Methods: Data Analysis

              The raw tree ring width measurements were entered into an Excel spreadsheet.  For each tree sample, two cores were taken.  The measurements of each core within a sample were averaged together to give an average ring width.  The raw data attained in the average ring widths were then plotted onto a time-series graph.  The data needed to be corrected to portray an accurate measurement.  This process is called standardization.  The standardization eliminates age related growth patterns in a tree.
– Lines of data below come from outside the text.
Pathway: Styrene degradation - Streptococcus pneumoniae A026 (serotype 19F)
KEGG pathway spnn00643
Organism: Streptococcus pneumoniae A026 (serotype 19F) (Prokaryotes > Bacteria > Bacilli > Streptococcus)
Class: Metabolism > Xenobiotics biodegradation and metabolism

## Reactions
3-Vinylcatechol => 2-Hydroxy-6-oxoocta-2,4,7-trienoate. 3-Vinylcatechol + Oxygen <=> 2-Hydroxy-6-oxoocta-2,4,7-trienoate (R05404, EC 1.13.11.2). Catalysed by catechol 2,3-dioxygenase: T308_00265.
Cardiolipin Biosynthesis CL(i-12:0/17:0/18:0/i-18:0) (SMP0224652)

Organism: Homo sapiens
Category: Metabolite Pathway / Metabolic

Description:
Cardiolipin (CL) is an important component of the inner mitochondrial membrane where it constitutes about 20% of the total lipid composition. It is essential for the optimal function of numerous enzymes that are involved in mitochondrial energy metabolism (Wikipedia). Cardiolipin biosynthesis occurs mainly in the mitochondria, but there also exists an alternative synthesis route for CDP-diacylglycerol that takes place in the endoplasmic reticulum. This second route may supplement this pathway. All membrane-localized enzymes are coloured dark green in the image. First, dihydroxyacetone phosphate (or glycerone phosphate) from glycolysis is used by the cytosolic enzyme glycerol-3-phosphate dehydrogenase [NAD(+)] to synthesize sn-glycerol 3-phosphate. Second, the mitochondrial outer membrane enzyme glycerol-3-phosphate acyltransferase esterifies an acyl-group to the sn-1 position of sn-glycerol 3-phosphate to form 1-acyl-sn-glycerol 3-phosphate (lysophosphatidic acid or LPA). Third, the enzyme 1-acyl-sn-glycerol-3-phosphate acyltransferase converts LPA into phosphatidic acid (PA or 1,2-diacyl-sn-glycerol 3-phosphate) by esterifying an acyl-group to the sn-2 position of the glycerol backbone. PA is then transferred to the inner mitochondrial membrane to continue cardiolipin synthesis. Fourth, magnesium-dependent phosphatidate cytidylyltransferase catalyzes the conversion of PA into CDP-diacylglycerol. Fifth, CDP-diacylglycerol--glycerol-3-phosphate 3-phosphatidyltransferase synthesizes phosphatidylglycerophosphate (PGP). Sixth, phosphatidylglycerophosphatase and protein-tyrosine phosphatase dephosphorylates PGP to form phosphatidylglycerol (PG). Last, cardiolipin synthase catalyzes the synthesis of cardiolipin by transferring a phosphatidyl group from a second CDP-diacylglycerol to PG. It requires a divalent metal cation cofactor.

References:
PMID 16678169, PMID 21173190, PMID 22409430, PMID 18238778, PMID 16460752, PMID 24549054, PMID 7772607, PMID 14702039, PMID 17974005
## C1-unit interconversion, prokaryotes (module M00140, partly present)
1. Tetrahydrofolate <=> 5,10-Methylenetetrahydrofolate. Reaction R00945 (glyA), as in step 6 of module M00532.
2. 5,10-Methylenetetrahydrofolate <=> 5,10-Methenyltetrahydrofolate. 5,10-Methylenetetrahydrofolate + NADP+ <=> 5,10-Methenyltetrahydrofolate + NADPH (R01220, EC 1.5.1.5). Catalysed by methylenetetrahydrofolate dehydrogenase (NADP+) / methenyltetrahydrofolate cyclohydrolase: folD (RALTA_A1289).
3. 5,10-Methenyltetrahydrofolate <=> 10-Formyltetrahydrofolate. 5,10-Methenyltetrahydrofolate + H2O <=> 10-Formyltetrahydrofolate + H+ (R01655, EC 3.5.4.9). Catalysed by methylenetetrahydrofolate dehydrogenase (NADP+) / methenyltetrahydrofolate cyclohydrolase: folD.
4. 10-Formyltetrahydrofolate <=> Tetrahydrofolate. Reaction R00943. No gene of this genome is placed on this step.

## Isoleucine biosynthesis, pyruvate => 2-oxobutanoate (module M00535, partly present)
1. Pyruvate <=> (R)-2-Methylmalate. Reaction R07399. No gene of this genome is placed on this step.
2. (R)-2-Methylmalate <=> 2-Methylmaleate. (R)-2-Methylmalate <=> 2-Methylmaleate + H2O (R03896, EC 4.2.1.35). Catalysed by 3-isopropylmalate/(R)-2-methylmalate dehydratase large subunit: leuC2, leuC1, leuC3, putative Hydro-Lyase; 3-isopropylmalate/(R)-2-methylmalate dehydratase small subunit: leuD2, leuD1, leuD3.
3. 2-Methylmaleate <=> D-erythro-3-Methylmalate. 2-Methylmaleate + H2O <=> D-erythro-3-Methylmalate (R03898, EC 4.2.1.35). Catalysed by 3-isopropylmalate/(R)-2-methylmalate dehydratase large subunit: leuC2, leuC1, leuC3, putative Hydro-Lyase; 3-isopropylmalate/(R)-2-methylmalate dehydratase small subunit: leuD2, leuD1, leuD3.
4. D-erythro-3-Methylmalate <=> 2-Oxobutanoate. 2-Oxobutanoate + CO2 + NADH + H+ <=> D-erythro-3-Methylmalate + NAD+ (R00994, EC 1.1.1.85). Catalysed by 3-isopropylmalate dehydrogenase: leuB.

## Und-P-alpha-L-Ara4N biosynthesis, UDP-Glc => UDP-L-Ara4FN => Und-P-alpha-L-Ara4N (module M00761, partly present)
1. UDP-glucose <=> UDP-glucuronate. UDP-glucose + H2O + 2 NAD+ <=> UDP-glucuronate + 2 NADH + 2 H+ (R00286, EC 1.1.1.22). Catalysed by UDPglucose 6-dehydrogenase: ugd (RALTA_A0783).
2. UDP-glucuronate <=> UDP-L-Ara4O. Reaction R07658. No gene of this genome is placed on this step.
3. UDP-L-Ara4O <=> UDP-L-Ara4N. Reaction R07659. No gene of this genome is placed on this step.
4. UDP-L-Ara4N <=> UDP-L-Ara4FN. Reaction R07660. No gene of this genome is placed on this step.
5. UDP-L-Ara4FN <=> Undecaprenyl phosphate alpha-L-Ara4FN. UDP-L-Ara4FN + di-trans,poly-cis-Undecaprenyl phosphate <=> Undecaprenyl phosphate alpha-L-Ara4FN + UDP (R07661, EC 2.4.2.53). Catalysed by undecaprenyl-phosphate 4-deoxy-4-formamido-L-arabinose transferase: arnC (RALTA_B1450).
6. Undecaprenyl phosphate alpha-L-Ara4FN <=> Undecaprenyl phosphate alpha-L-Ara4N. Undecaprenyl phosphate alpha-L-Ara4FN + H2O <=> Undecaprenyl phosphate alpha-L-Ara4N + Formate (R07662, EC 3.5.1.-). Catalysed by undecaprenyl phosphate-alpha-L-ara4FN deformylase: RALTA_B1453.

## Catechol ortho-cleavage, catechol => 3-oxoadipate (module M00568, partly present)
1. Catechol <=> cis,cis-Muconate. Catechol + Oxygen <=> cis,cis-Muconate (R00817, EC 1.13.11.1). Catalysed by catechol 1,2-dioxygenase: Catechol 1 (RALTA_B2197).
2. cis,cis-Muconate <=> (S)-5-Oxo-2,5-dihydrofuran-2-acetate. Reaction R06989. No gene of this genome is placed on this step.
3. (S)-5-Oxo-2,5-dihydrofuran-2-acetate <=> 2-Oxo-2,3-dihydrofuran-5-acetate (R06990, EC 5.3.3.4). Catalysed by muconolactone D-isomerase: catC (RALTA_B1423).
4. 2-Oxo-2,3-dihydrofuran-5-acetate <=> 3-Oxoadipate. 2-Oxo-2,3-dihydrofuran-5-acetate + H2O <=> 3-Oxoadipate (R02991, EC 3.1.1.24). Catalysed by 3-oxoadipate enol-lactonase: pcaD2 (RALTA_A0090), catD (RALTA_B1422).

## Thiamine salvage pathway, HMP/HET => TMP (module M00899, partly present)
1. 5-(2-Hydroxyethyl)-4-methylthiazole <=> 4-Methyl-5-(2-phosphooxyethyl)thiazole. Reaction R04448. No gene of this genome is placed on this step.
2. New starting compound: 4-Amino-5-hydroxymethyl-2-methylpyrimidine <=> 4-Amino-2-methyl-5-(phosphooxymethyl)pyrimidine. ATP + 4-Amino-5-hydroxymethyl-2-methylpyrimidine <=> ADP + 4-Amino-2-methyl-5-(phosphooxymethyl)pyrimidine (R03471, EC 2.7.1.49). Catalysed by hydroxymethylpyrimidine/phosphomethylpyrimidine kinase: thiD.
3. 4-Amino-2-methyl-5-(phosphooxymethyl)pyrimidine <=> 4-Amino-5-hydroxymethyl-2-methylpyrimidine diphosphate. Reaction R04509 (thiD), as in step 7 of module M00895.
4. 4-Amino-5-hydroxymethyl-2-methylpyrimidine diphosphate + 4-Methyl-5-(2-phosphooxyethyl)thiazole <=> Thiamin monophosphate. 4-Amino-5-hydroxymethyl-2-methylpyrimidine diphosphate + 4-Methyl-5-(2-phosphooxyethyl)thiazole <=> Diphosphate + Thiamin monophosphate (R03223, EC 2.5.1.3). Catalysed by thiamine-phosphate pyrophosphorylase: thiE.

## C10-C20 isoprenoid biosynthesis, bacteria (module M00364, partly present)
1. Dimethylallyl diphosphate + Isopentenyl diphosphate <=> Geranyl diphosphate. Dimethylallyl diphosphate + Isopentenyl diphosphate <=> Diphosphate + Geranyl diphosphate (R01658, EC 2.5.1.1). Catalysed by farnesyl diphosphate synthase: ispA (RALTA_A2236).
2. Geranyl diphosphate + Isopentenyl diphosphate <=> trans,trans-Farnesyl diphosphate. Geranyl diphosphate + Isopentenyl diphosphate <=> Diphosphate + trans,trans-Farnesyl diphosphate (R02003, EC 2.5.1.10). Catalysed by farnesyl diphosphate synthase: ispA.
3. trans,trans-Farnesyl diphosphate + Isopentenyl diphosphate <=> Geranylgeranyl diphosphate. Reaction R02061. No gene of this genome is placed on this step.

## Methionine degradation (module M00035, partly present)
1. L-Methionine <=> S-Adenosyl-L-methionine. Orthophosphate + Diphosphate + S-Adenosyl-L-methionine <=> ATP + L-Methionine + H2O (R00177, EC 2.5.1.6). Catalysed by S-adenosylmethionine synthetase: metK (RALTA_A0174).
2. S-Adenosyl-L-methionine <=> S-Adenosyl-L-homocysteine. Reaction R04858. No gene of this genome is placed on this step.
3. S-Adenosyl-L-homocysteine <=> L-Homocysteine. S-Adenosyl-L-homocysteine + H2O <=> Adenosine + L-Homocysteine (R00192, EC 3.13.2.1). Catalysed by adenosylhomocysteinase: ahcY (RALTA_A0188).
4. L-Serine + L-Homocysteine <=> L-Cystathionine. Reaction R01290. No gene of this genome is placed on this step.

## Polyamine biosynthesis, arginine => agmatine => putrescine => spermidine (module M00133, partly present)
1. L-Arginine <=> Agmatine. L-Arginine <=> Agmatine + CO2 (R00566, EC 4.1.1.19). Catalysed by arginine decarboxylase: adi (RALTA_A2412).
2. Agmatine <=> Putrescine. Reaction R01157. No gene of this genome is placed on this step.
3. New starting compound: S-Adenosyl-L-methionine <=> S-Adenosylmethioninamine. Reaction R00178. No gene of this genome is placed on this step.
4. S-Adenosylmethioninamine + Putrescine <=> Spermidine. S-Adenosylmethioninamine + Putrescine <=> 5'-Methylthioadenosine + Spermidine (R01920, EC 2.5.1.16). Catalysed by spermidine synthase: RALTA_A1527, RALTA_A2142.

## Acylglycerol degradation (module M00098, partly present)
1. Triacylglycerol <=> 1,2-Diacyl-sn-glycerol. Triacylglycerol + H2O <=> 1,2-Diacyl-sn-glycerol + Fatty acid (R02250, EC 3.1.1.3). Catalysed by triacylglycerol lipase: RALTA_A1243.
2. 1,2-Diacyl-sn-glycerol <=> 1-Acylglycerol. 1,2-Diacyl-sn-glycerol + H2O <=> 1-Acylglycerol + Fatty acid (R02687, EC 3.1.1.3). Catalysed by triacylglycerol lipase: RALTA_A1243.
3. 1-Acylglycerol <=> Glycerol. Reaction R01351. No gene of this genome is placed on this step.

## Glycogen degradation, glycogen => glucose-6P (module M00855, partly present)
1. Starch <=> D-Glucose 1-phosphate. Starch + Orthophosphate <=> Amylose + D-Glucose 1-phosphate (R02111, EC 2.4.1.1). Catalysed by glycogen phosphorylase: glgP (RALTA_B1369); 4-alpha-glucanotransferase: malQ (RALTA_B1368).
2. D-Glucose 1-phosphate <=> D-Glucose 6-phosphate (R08639, EC 5.4.2.2). Catalysed by phosphomannomutase / phosphoglucomutase: cpsG.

An exponential regression line was fit into the data points.  The resulting exponential regression equation was then used to standardize the raw data.  Shown by equation 1:
                       I_t = R_t / G_t                        (eq. 1)
    I_t       -  standardized dimensionless unit
    R_t     -   raw ring width
    G_t    -  expected ring width
                                                                      (Cook, Briffa, Shiyatov, Mazepa, 1989)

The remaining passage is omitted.